# Pentose and glucuronate interconversions - Shewanella putrefaciens 200
KEGG pathway shp00040
Organism: Shewanella putrefaciens 200 (Prokaryotes > Bacteria > other Gammaproteobacteria > Shewanella)
Class: Metabolism > Carbohydrate metabolism

Reactions:
  UDP-glucose <=> UDP-glucuronate. UDP-glucose + H2O + 2 NAD+ <=> UDP-glucuronate + 2 NADH + 2 H+ (R00286, EC 1.1.1.22). Catalysed by UDPglucose 6-dehydrogenase: Sput200_2687.
  D-Glucose 1-phosphate => UDP-glucose. UTP + D-Glucose 1-phosphate <=> Diphosphate + UDP-glucose (R00289, EC 2.7.7.9). Catalysed by UTP--glucose-1-phosphate uridylyltransferase: Sput200_1400.
  D-Xylose => D-Xylonolactone. D-Xylose + NAD+ <=> D-Xylonolactone + NADH + H+ (R01429, EC 1.1.1.175). Catalysed by D-xylose 1-dehydrogenase: Sput200_1949.
  D-Ribulose 5-phosphate <=> D-Xylulose 5-phosphate (R01529, EC 5.1.3.1). Catalysed by ribulose-phosphate 3-epimerase: Sput200_4012.
  D-Ribulose <=> D-Ribulose 5-phosphate. ATP + D-Ribulose <=> ADP + D-Ribulose 5-phosphate (R01526, EC 2.7.1.16). Catalysed by L-ribulokinase: Sput200_1942.
  L-Arabinose <=> L-Ribulose (R01761, EC 5.3.1.4). Catalysed by L-arabinose isomerase: Sput200_1944.
  L-Ribulose <=> L-Ribulose 5-phosphate. ATP + L-Ribulose <=> ADP + L-Ribulose 5-phosphate (R02439, EC 2.7.1.16). Catalysed by L-ribulokinase: Sput200_1942.
  L-Ribulose 5-phosphate <=> D-Xylulose 5-phosphate (R05850, EC 5.1.3.4). Catalysed by L-ribulose-5-phosphate 4-epimerase: Sput200_1943.
CP073105 (sDiegoMart/coralme): Transport, Outer Membrane
Organism: an organism or community that the file does not name
33 reactions and 13 genes.
The model file names no subsystems; reactions are grouped by the subsystem or pathway that their identifiers have in BiGG, VMH, KEGG or MetaCyc.

1. Protocatechuate outher membrane transport (3_4DHBZt2)
   3,4-Dihydroxybenzoate [extracellular space] ⇌ 3,4-Dihydroxybenzoate [periplasm]
   Genes: G_PA14_03590 [KCX70_02070]

2. 3-methylbutanoic acid transport via diffusion (extracellular to periplasm) (3MBtex)
   3-Methylbutanoic acid [extracellular space] ⇌ 3-Methylbutanoic acid [periplasm]

3. 3OXOADPt LPAREN ex RPAREN (3OXOADPt_ex)
   3-Oxoadipate [extracellular space] ⇌ 3-Oxoadipate [periplasm]

4. 4-Hydroxybenzoate transport (extracellular) (4HBZtex)
   4-Hydroxybenzoate [extracellular space] ⇌ 4-Hydroxybenzoate [periplasm]
   Genes: G_PA14_02980 [KCX70_17935]

5. Adenosine transport via diffusion (extracellular to periplasm) (ADNtex)
   Adenosine [extracellular space] ⇌ Adenosine [periplasm]
   Genes: G_PA14_02060 [KCX70_05610]

6. Benzoate transport via diffusion (extracellular to periplasm) (BZtex)
   Benzoate [extracellular space] ⇌ Benzoate [periplasm]

7. CHOLS LPAREN ex RPAREN (CHOLS_ex)
   Choline sulfate [extracellular space] ⇌ Choline sulfate [periplasm]

8. Chloramphenicol transport via TolC system (CMtpp)
   H+ [periplasm] + Chloramphenicol [periplasm] → H+ [cytosol] + Chloramphenicol [extracellular space]
   Genes: (G_PA14_05530 [KCX70_20280] and G_PA14_05540 [KCX70_20275] and G_PA14_05550 [KCX70_20270]) or (G_PA14_57880 [KCX70_04685] and G_PA14_57870 [KCX70_04690] and G_PA14_57850 [KCX70_04695])

9. Guanine transport via diffusion (extracellular to periplasm) (GUAtex)
   Guanine [extracellular space] ⇌ Guanine [periplasm]
   Genes: G_PA14_02060 [KCX70_05610]

10. 4-hydroxyphenylacetate transport via diffusion (extracellular to periplasm) (HPAtex)
   4-Hydroxyphenylacetate [extracellular space] ⇌ 4-Hydroxyphenylacetate [periplasm]

11. Inosine transport via diffusion (extracellular to periplasm) (INStex)
   Inosine [extracellular space] ⇌ Inosine [periplasm]
   Genes: G_PA14_02060 [KCX70_05610]

12. Maltohexaose transport via diffusion (extracellular to periplasm) irreversible (MALTHXtexi)
   Maltohexaose [extracellular space] → Maltohexaose [periplasm]

13. Protoheme transport irreversible out via diffusion (periplasm to extracellular) (PHEMEtiex)
   Protoheme [periplasm] → Protoheme [extracellular space]

14. Toluene  outer membrane porin transport (TOLtex)
   Toluene [extracellular space] ⇌ Toluene [periplasm]

15. Tetracycline transport via TolC system (TTRCYCtpp)
   H+ [periplasm] + Tetracycline [periplasm] → H+ [cytosol] + Tetracycline [extracellular space]
   Genes: (G_PA14_05530 [KCX70_20280] and G_PA14_05540 [KCX70_20275] and G_PA14_05550 [KCX70_20270]) or (G_PA14_57880 [KCX70_04685] and G_PA14_57870 [KCX70_04690] and G_PA14_57850 [KCX70_04695])

16. Uridine transport via diffusion (extracellular to periplasm) (URItex)
   Uridine [extracellular space] ⇌ Uridine [periplasm]
   Genes: G_PA14_02060 [KCX70_05610]

17. Vanillate transport via diffusion  extracellular to periplasm (VANLTtex)
   Vanillate [extracellular space] ⇌ Vanillate [periplasm]
   Genes: G_PA14_02980 [KCX70_17935]

18. R 3 Hydroxy acid transport diffusion C40  extracellular to periplasm (RHA40tex)
   (R)-3-Hydroxybutanoate [periplasm] ⇌ (R)-3-Hydroxybutanoate [extracellular space]

19. Cobinamide transport via ton system (extermal) (CBItonex)
   H+ [periplasm] + Cobinamide [extracellular space] → H+ [cytosol] + Cobinamide [periplasm]
   Genes: G_PA14_47800 [KCX70_14195]

20. Minocycline transport via TolC system (MINCYCtpp)
   H+ [periplasm] + Minocycline [periplasm] → H+ [cytosol] + Minocycline [extracellular space]
   Genes: (G_PA14_05530 [KCX70_20280] and G_PA14_05550 [KCX70_20270] and G_PA14_05540 [KCX70_20275]) or (G_PA14_05530 [KCX70_20280] and G_PA14_65750 [KCX70_19470] and G_PA14_05540 [KCX70_20275])

21. Doxorubicin transport via TolC system (DOXRBCNtpp)
   H+ [periplasm] + Doxorubicin [periplasm] → H+ [cytosol] + Doxorubicin [extracellular space]
   Genes: (G_PA14_05530 [KCX70_20280] and G_PA14_05550 [KCX70_20270] and G_PA14_05540 [KCX70_20275]) or (G_PA14_05530 [KCX70_20280] and G_PA14_65750 [KCX70_19470] and G_PA14_05540 [KCX70_20275])

22. Fusidic acid transport via TolC system (FUSAtpp)
   H+ [periplasm] + Fusidic acid [periplasm] → H+ [cytosol] + Fusidic acid [extracellular space]
   Genes: (G_PA14_05530 [KCX70_20280] and G_PA14_65750 [KCX70_19470] and G_PA14_05540 [KCX70_20275]) or (G_PA14_05530 [KCX70_20280] and G_PA14_65750 [KCX70_19470])

23. Diphosphate transporter  periplasm (PPItex_1)
   Diphosphate [extracellular space] ⇌ Diphosphate [periplasm]
   Genes: G_PA14_21620 [KCX70_06095]

24. Ketogluconate transport via diffusion  extracellular to periplasm (2DHGLCNtex)
   2-Dehydro-D-gluconate [extracellular space] ⇌ 2-Dehydro-D-gluconate [periplasm]

25. Deoxyuridine transport via diffusion (extracellular to periplasm) (DURItex)
   Deoxyuridine [extracellular space] ⇌ Deoxyuridine [periplasm]

26. Deoxycytidine transport via diffusion (extracellular to periplasm) (DCYTtex)
   Deoxycytidine [extracellular space] ⇌ Deoxycytidine [periplasm]

27. Butanediol transporter  external (BTDDtex)
   R R 2 3 Butanediol [extracellular space] ⇌ R R 2 3 Butanediol [periplasm]

28. Oxalate:Formate antiporter (extracellular to periplasm) (OXFOtex)
   Oxalate [periplasm] → Oxalate [extracellular space]

29. Nitrogen transport (N2tex)
   Nitrogen [extracellular space] ⇌ Nitrogen [periplasm]

30. Rifampin transport via TolC system (RFAMPtpp)
   H+ [periplasm] + Rifampin [periplasm] → H+ [cytosol] + Rifampin [extracellular space]
   Genes: (G_PA14_05530 [KCX70_20280] and G_PA14_65750 [KCX70_19470] and G_PA14_05540 [KCX70_20275]) or (G_PA14_05530 [KCX70_20280] and G_PA14_65750 [KCX70_19470])

31. Rifampin transport via diffusion (extracellular to periplasm) (RFAMPtex)
   Rifampin [extracellular space] ⇌ Rifampin [periplasm]
   Genes: G_PA_s0001 [PA_s0001]

32. Novobiocin transport via TolC system (NOVBCNtpp)
   H+ [periplasm] + Novobiocin [periplasm] → H+ [cytosol] + Novobiocin [extracellular space]
   Genes: G_PA14_05530 [KCX70_20280] and G_PA14_05550 [KCX70_20270] and G_PA14_05540 [KCX70_20275]

33. Novobiocin transport via diffusion (extracellular to periplasm) (NOVBCNtex)
   Novobiocin [extracellular space] ⇌ Novobiocin [periplasm]
   Genes: G_PA_s0001 [PA_s0001]
One subsystem of Gut microbiome atlas model msp_0868, a genome-scale metabolic model of Lachnospiraceae bacterium 2 1 46FAA (metagenomic species pangenome msp_0868): 35 reactions.
The model file names no subsystems; reactions are grouped by the subsystem or pathway that their identifiers have in BiGG, VMH, KEGG or MetaCyc.

- Acetyl-CoA + L-Serine → CoA + O-Acetyl-L-serine in the cytosol. serine O-acetyltransferase (EC 2.3.1.30), no gene assigned.
- H2S + O-Acetyl-L-serine → Acetate + H+ + L-Cysteine in the cytosol. O3-Acetyl-L-serine acetate-lyase (adding hydrogen sulfide) (EC 2.5.1.47, 2.5.1.65, 4.2.99.8), no gene assigned.
- H2O + L-Cysteine → NH3 + Pyruvate + H2S in the cytosol. L-Cysteine L-homocysteine-lyase (deaminating) (EC 4.1.99.1, 4.4.1.1, 4.4.1.8), no gene assigned.
- H2O + L-Cystine ⇌ NH3 + Pyruvate + Thiocysteine in the cytosol. L-Cystine Lysteine-lyase (deaminating) (EC 4.4.1.1, 4.4.1.8), no gene assigned.
- H2S + O-Acetyl-L-homoserine → Acetate + H+ + Homocysteine in the cytosol. O-Acetyl-L-homoserine acetate-lyase (adding methanethiol) (EC 2.5.1.49, 4.2.99.8, 4.2.99.10), no gene assigned.
- S-Adenosyl-L-methionine + Homocysteine → S-Adenosyl-homocysteine + L-Methionine + H+ in the cytosol. S-Adenosyl-L-methionine:L-homocysteine S-methyltransferase (EC 2.1.1.10), no gene assigned.
- H2O + S-Adenosyl-homocysteine ⇌ Adenine + S-Ribosylhomocysteine in the cytosol. S-Adenosyl-L-homocysteine homocysteinylribohydrolase (EC 3.2.2.9), no gene assigned.
- H2O + 5-Methylthioadenosine ⇌ Adenine + 5-Methylthio-D-ribose in the cytosol. Methylthioadenosine methylthioribohydrolase (EC 3.2.2.16, 3.2.2.9), no gene assigned.
- Phosphate + H+ + 5-Methylthioadenosine ⇌ Adenine + methylthioribose-1-phosphate in the cytosol. 5'-Methylthioadenosine:orthophosphate (EC 2.4.2.28), no gene assigned.
- methylthioribose-1-phosphate ⇌ methylthioribulose-1-phosphate in the cytosol. 5-Methylthio-5-deoxy-D-ribose-1-phosphate ketol-isomerase (EC 5.3.1.23), no gene assigned.
- methylthioribulose-1-phosphate → H2O + 2,3-diketo5-methylthio-1-phosphopentane in the cytosol. S-Methyl-5-thio-D-ribulose-1-phosphate hydro-lyase (EC 4.2.1.109), no gene assigned.
- 2,3-diketo5-methylthio-1-phosphopentane ⇌ H+ + 2-Hydroxy-3-keto-5-methylthiopentenyl-1-phosphate in the cytosol. 2,3-diketo-5-methylthiopentyl-1-phosphate enolase (EC 3.1.3.77), no gene assigned.
- H2O + 2-Hydroxy-3-keto-5-methylthiopentenyl-1-phosphate → Phosphate + H+ + 1,2-dihydroxy-3-keto-5-methylthiopentene in the cytosol. 2-hydroxy-3-keto-5-methylthiopentenyl-1-phosphate phophatase (EC 3.1.3.77), no gene assigned.
- O2 + 1,2-dihydroxy-3-keto-5-methylthiopentene → Formate + H+ + 4-methylthio 2-oxobutyrate in the cytosol. 1,2-dihydroxy-5-(methylthio)pent-1-en-3-one:oxygen oxidoreductase (EC 1.13.11.54), no gene assigned.
- L-Glutamate + 4-methylthio 2-oxobutyrate ⇌ 2-Oxoglutarate + L-Methionine in the cytosol. 2-keto-4-methylthiobutyrate transamination (EC 2.6.1.5, 2.6.1.57), no gene assigned.
- 2-Oxoglutarate + L-Cysteine ⇌ L-Glutamate + Mercaptopyruvate in the cytosol. L-Cysteine:2-oxoglutarate aminotransferase (EC 2.6.1.3, 2.6.1.1), no gene assigned.
- 2-Oxoglutarate + L-Cysteate ⇌ L-Glutamate + 3-Sulfopyruvate in the cytosol. L-Cysteate:2-oxoglutarate aminotransferase (EC 2.6.1.1), no gene assigned.
- L-Glutamate + 3-Sulfinopyruvate → 2-Oxoglutarate + 3-Sulfinoalanine in the cytosol. 3-Sulfino-L-alanine:2-oxoglutarate aminotransferase (EC 2.6.1.1), no gene assigned.
- H+ + 3-Sulfinoalanine ⇌ L-Alanine + Sulfur dioxide in the cytosol. 3-Sulfino-L-alanine 4-carboxy-lyase (EC 4.1.1.12), no gene assigned.
- NADH + H+ + 3-Sulfopyruvate → NAD + (2R)-3-Sulfolactate in the cytosol. (R)-2-hydroxyacid:NAD+ oxidoreductase (EC 1.1.1.272), no gene assigned.
- NADH + H+ + Mercaptopyruvate → NAD + 3-Mercaptolactate in the cytosol. 3-Mercaptolactate:NAD+ oxidoreductase (EC 1.1.1.27), no gene assigned.
- Sulfite + Mercaptopyruvate → Pyruvate + H+ + H2S2O3 in the cytosol. 3-Mercaptopyruvate:cyanide sulfurtransferase (EC 2.8.1.2), no gene assigned.
- H2S2O3 + O-Acetyl-L-homoserine + trdrd → Acetate + Sulfite + Homocysteine + trdox in the cytosol. O-Acetyl-L-homoserine acetate-lyase (adding methanethiol) (EC 2.5.1.49), no gene assigned.
- 5-Methyltetrahydrofolate + Homocysteine → L-Methionine + Tetrahydrofolate in the cytosol. 5-Methyltetrahydrofolate:L-homocysteine S-methyltransferase (EC 2.1.1.13, 2.1.1.14), no gene assigned.
- H2O + ATP + L-Methionine ⇌ Phosphate + PPi + S-Adenosyl-L-methionine in the cytosol. ATP:L-methione S-adenosyltransferase (EC 2.5.1.6), no gene assigned.
- S-Adenosyl-L-methionine + H+ → CO2 + S-Adenosylmethioninamine in the cytosol. S-Adenosyl-L-methionine carboxy-lyase (EC 4.1.1.50), no gene assigned.
- Putrescine + S-Adenosylmethioninamine → H+ + 5-Methylthioadenosine + Spermidine in the cytosol. S-Adenosylmethioninamine:putrescine 3-aminopropyltransferase (EC 2.5.1.16), no gene assigned.
- S-Adenosyl-L-methionine + DNA cytosine → S-Adenosyl-homocysteine + H+ + DNA 5-methylcytosine in the cytosol. S-Adenosyl-L-methionine:DNA (cytosine-5-)-methyltransferase (EC 2.1.1.37), no gene assigned.
- H2O + L-Methionine ⇌ NH3 + 2-Oxobutyrate + MTTL in the cytosol. L-Methionine methanethiol-lyase (deaminating) (EC 4.4.1.11), no gene assigned.
- O2 + L-Cysteine → H+ + 3-Sulfinoalanine in the cytosol. L-Cysteine:oxygen oxidoreductase (EC 1.13.11.20), no gene assigned.
- L-Serine ⇌ H2O + Dehydroalanine in the cytosol. L-Serine hydro-lyase (deaminating) (EC 4.3.1.17), no gene assigned.
- Acetyl-CoA + L-Homoserine → CoA + O-Acetyl-L-homoserine in the cytosol. Acetyl-CoA:L-homoserine O-acetyltransferase (EC 2.3.1.31), no gene assigned.
- Succinyl-CoA + L-Homoserine → CoA + O-Succinyl-L-homoserine in the cytosol. Succinyl-CoA:L-homoserine O-succinyltransferase (EC 2.3.1.46), no gene assigned.
- L-Methionine S-oxide + trdrd → H2O + L-Methionine + trdox in the cytosol. L-methionine:oxidized-thioredoxin S-oxidoreductase (EC 1.8.4.13, 1.8.4.14), no gene assigned.
- H2O + L-Cysteate → NH3 + Pyruvate + Sulfite in the cytosol. L-cysteate bisulfite-lyase (deaminating) (EC 4.4.1.25), no gene assigned.

Subsystem: Cysteine and methionine metabolism
* 3-Oxo-OPC4-CoA <=> (+)-7-Isojasmonic acid CoA. (+)-7-Isojasmonic acid CoA + Acetyl-CoA <=> CoA + 3-Oxo-OPC4-CoA (R07899, EC 2.3.1.16). Catalysed by acetyl-CoA acyltransferase: fadA, fadI.
* Acetyl-CoA <=> Acetoacetyl-CoA. 2 Acetyl-CoA <=> CoA + Acetoacetyl-CoA (R00238, EC 2.3.1.16, 2.3.1.9). Catalysed by acetyl-CoA C-acetyltransferase: E8E00_10370; acetyl-CoA acyltransferase: fadA, fadI.
* trans-Anhydromevalonate 5-phosphate <=> Isopentenyl phosphate. trans-Anhydromevalonate 5-phosphate <=> Isopentenyl phosphate + CO2 (R12895, EC 4.1.1.126). Catalysed by flavin prenyltransferase: E8E00_01330.
* 2-Phosphoglycolate <=> Glycolate. 2-Phosphoglycolate + H2O <=> Glycolate + Orthophosphate (R01334, EC 3.1.3.18). Catalysed by phosphoglycolate phosphatase: E8E00_04560, E8E00_12370, E8E00_15930.
* Glyoxylate + L-Glutamate <=> 2-Oxoglutarate + Glycine. Glycine + 2-Oxoglutarate <=> Glyoxylate + L-Glutamate (R00372, EC 2.6.1.44). Catalysed by alanine-glyoxylate transaminase / serine-glyoxylate transaminase / serine-pyruvate transaminase: E8E00_11965.
* Glycine <=> L-Serine. 5,10-Methylenetetrahydrofolate + Glycine + H2O <=> Tetrahydrofolate + L-Serine (R00945, EC 2.1.2.1). Catalysed by glycine hydroxymethyltransferase: E8E00_02850, E8E00_15150.
* L-Serine + Glyoxylate <=> Hydroxypyruvate + Glycine (R00588, EC 2.6.1.45). Catalysed by alanine-glyoxylate transaminase / serine-glyoxylate transaminase / serine-pyruvate transaminase: E8E00_11965.
* Hydroxypyruvate <=> D-Glycerate. D-Glycerate + NAD+ <=> Hydroxypyruvate + NADH + H+ (R01388, EC 1.1.1.29). Catalysed by glycerate dehydrogenase: E8E00_01425.
* Glycine <=> Ammonia. Glycine + Tetrahydrofolate + NAD+ <=> 5,10-Methylenetetrahydrofolate + Ammonia + CO2 + NADH + H+ (R01221, EC 1.4.1.27). Catalysed by glycine cleavage system P protein (glycine dehydrogenase): gcvP (E8E00_15160); dihydrolipoyl dehydrogenase: lpdA (E8E00_11340), E8E00_12445; glycine cleavage system T protein (aminomethyltransferase): gcvT (E8E00_15135); glycine cleavage system H protein: gcvH (E8E00_10850), gcvH (E8E00_15155).
* Anthraniloyl-CoA <=> 2-Methylquinolin-4-ol. Anthraniloyl-CoA + 2 Malonyl-CoA <=> 2-Methylquinolin-4-ol + 3 CO2 + 3 CoA (R12049, EC 2.3.1.-). Catalysed by acyl carrier protein: acpP (E8E00_04600).
* Indoleglycerol phosphate <=> Indole. Indoleglycerol phosphate <=> Indole + D-Glyceraldehyde 3-phosphate (R02340, EC 4.2.1.20). Catalysed by tryptophan synthase alpha chain: trpA; tryptophan synthase beta chain: trpB.
* L-Methionine <=> S-Adenosyl-L-methionine. Orthophosphate + Diphosphate + S-Adenosyl-L-methionine <=> ATP + L-Methionine + H2O (R00177, EC 2.5.1.6). Catalysed by S-adenosylmethionine synthetase: metK (E8E00_01820).
* Amylose <=> Starch (R02110, EC 2.4.1.18). Catalysed by 1,4-alpha-glucan branching enzyme: glgB (E8E00_16935).
* Starch <=> Maltodextrin. Starch + n H2O <=> (n+1) Maltodextrin (R11261, EC 3.2.1.68). Catalysed by isoamylase: glgX (E8E00_16960).
* Prephenate <=> L-Arogenate. Oxaloacetate + L-Arogenate <=> L-Aspartate + Prephenate (R01731, EC 2.6.1.57). Catalysed by aromatic-amino-acid transaminase: E8E00_05740.
Lactobacillus johnsonii N6.2 (Tjmoutinho/Lactobacillus): Glycolysis / Gluconeogenesis
Organism: Lactobacillus johnsonii N6.2
18 reactions and 23 genes.
The model file names no subsystems; reactions are grouped by the subsystem or pathway that their identifiers have in BiGG, VMH, KEGG or MetaCyc.

1. ATP:oxaloacetate carboxy-lyase (transphosphorylating;phosphoenolpyruvate-forming), EC 4.1.1.49
   ATP + Oxaloacetate => ADP + CO2 + Phosphoenolpyruvate  (cytosol)
   Genes: 1408186_._3_._peg_._159

2. ITP:oxaloacetate carboxy-lyase (adding ITP; phosphoenolpyruvate-forming), EC 4.1.1.32
   Oxaloacetate + ITP <=> CO2 + Phosphoenolpyruvate + IDP  (cytosol)
   Genes: 1408186_._3_._peg_._1230

3. ATP:pyruvate 2-O-phosphotransferase, EC 2.7.1.40
   ATP + Pyruvate <=> ADP + Phosphoenolpyruvate + H+  (cytosol)
   Genes: 1408186_._3_._peg_._1058

4. 2-phospho-D-glycerate hydro-lyase (phosphoenolpyruvate-forming), EC 4.2.1.11
   2-Phospho-D-glycerate <=> H2O + Phosphoenolpyruvate  (cytosol)
   Genes: 1408186_._3_._peg_._1258 or 1408186_._3_._peg_._784 or 1408186_._3_._peg_._883

5. Salicin 6-phosphate glucohydrolase, EC 3.2.1.86
   H2O + Salicin-6P => beta-D-Glucose 6-phosphate + Saligenin  (cytosol)
   Genes: (1408186_._3_._peg_._198 or 1408186_._3_._peg_._203 or 1408186_._3_._peg_._209) or (1408186_._3_._peg_._198 or 1408186_._3_._peg_._203 or 1408186_._3_._peg_._209)

6. beta-D-Glucose 6-phosphate ketol-isomerase, EC 5.3.1.9
   beta-D-Glucose 6-phosphate <=> D-fructose-6-phosphate  (cytosol)
   Genes: 1408186_._3_._peg_._1209

7. alpha-D-Glucose 6-phosphate ketol-isomerase, EC 5.1.3.15, 5.3.1.9
   D-glucose-6-phosphate <=> beta-D-Glucose 6-phosphate  (cytosol)
   Genes: 1408186_._3_._peg_._1209

8. D-Glyceraldehyde-3-phosphate:NAD+ oxidoreductase(phosphorylating), EC 1.2.1.12, 1.2.1.59
   NAD + Phosphate + Glyceraldehyde3-phosphate <=> NADH + H+ + 1,3-Bisphospho-D-glycerate  (cytosol)
   Genes: 1408186_._3_._peg_._1261

9. ATP:3-phospho-D-glycerate 1-phosphotransferase, EC 2.7.2.3
   ATP + 3-Phosphoglycerate <=> ADP + 1,3-Bisphospho-D-glycerate  (cytosol)
   Genes: 1408186_._3_._peg_._1260

10. GTP:oxaloacetate carboxy-lyase (adding GTP;phosphoenolpyruvate-forming), EC 4.1.1.32
   Oxaloacetate + GTP => CO2 + GDP + Phosphoenolpyruvate  (cytosol)
   Genes: 1408186_._3_._peg_._1230

11. (S)-Lactate:NAD+ oxidoreductase, EC 1.1.1.27
   NAD + L-Lactate <=> NADH + Pyruvate + H+  (cytosol)
   Genes: (1408186_._3_._peg_._1461 or 1408186_._3_._peg_._1742 or 1408186_._3_._peg_._279 or 1408186_._3_._peg_._797) or (1408186_._3_._peg_._1461 or 1408186_._3_._peg_._1742 or 1408186_._3_._peg_._279 or 1408186_._3_._peg_._797)

12. pyruvate:thiamin diphosphate acetaldehydetransferase (decarboxylating), EC 1.2.4.1, 2.2.1.6, 4.1.1.1
   Pyruvate + TPP + H+ => CO2 + 2-Hydroxyethyl-ThPP  (cytosol)
   Genes: 1408186_._3_._peg_._1016

13. D-glyceraldehyde-3-phosphate aldose-ketose-isomerase, EC 5.3.1.1
   Glyceraldehyde3-phosphate <=> Glycerone-phosphate  (cytosol)
   Genes: 1408186_._3_._peg_._1259

14. Arbutin 6-phosphate glucohydrolase, EC 3.2.1.86
   H2O + Arbutin-6P => Quinol + beta-D-Glucose 6-phosphate  (cytosol)
   Genes: (1408186_._3_._peg_._198 or 1408186_._3_._peg_._203 or 1408186_._3_._peg_._209) or (1408186_._3_._peg_._198 or 1408186_._3_._peg_._203 or 1408186_._3_._peg_._209)

15. 2-Phospho-D-glycerate 2,3-phosphomutase, EC 5.4.2.1, 5.4.2.11, 5.4.2.12
   2-Phospho-D-glycerate <=> 3-Phosphoglycerate  (cytosol)
   Genes: 1408186_._3_._peg_._174 or 1408186_._3_._peg_._344

16. Ethanol:NAD+ oxidoreductase, EC 1.1.1.1, 1.1.1.71
   NAD + Ethanol <=> NADH + H+ + Acetaldehyde  (cytosol)
   Genes: 1408186_._3_._peg_._1495 or 1408186_._3_._peg_._1495

17. alpha-D-Glucose 1-phosphate 1,6-phosphomutase, EC 5.4.2.2, 5.4.2.5
   Glucose-1-phosphate <=> D-glucose-6-phosphate  (cytosol)
   Genes: 1408186_._3_._peg_._229

18. D-glucose 1-epimerase, EC 5.1.3.3
   D-Glucose <=> beta-D-Glucose  (cytosol)
   Genes: 1408186_._3_._peg_._1277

——

To do: Copy from the entries above each line in which the string "forming" can be found.

Result of the exercise:
1. ATP:oxaloacetate carboxy-lyase (transphosphorylating;phosphoenolpyruvate-forming), EC 4.1.1.49
2. ITP:oxaloacetate carboxy-lyase (adding ITP; phosphoenolpyruvate-forming), EC 4.1.1.32
4. 2-phospho-D-glycerate hydro-lyase (phosphoenolpyruvate-forming), EC 4.2.1.11
10. GTP:oxaloacetate carboxy-lyase (adding GTP;phosphoenolpyruvate-forming), EC 4.1.1.32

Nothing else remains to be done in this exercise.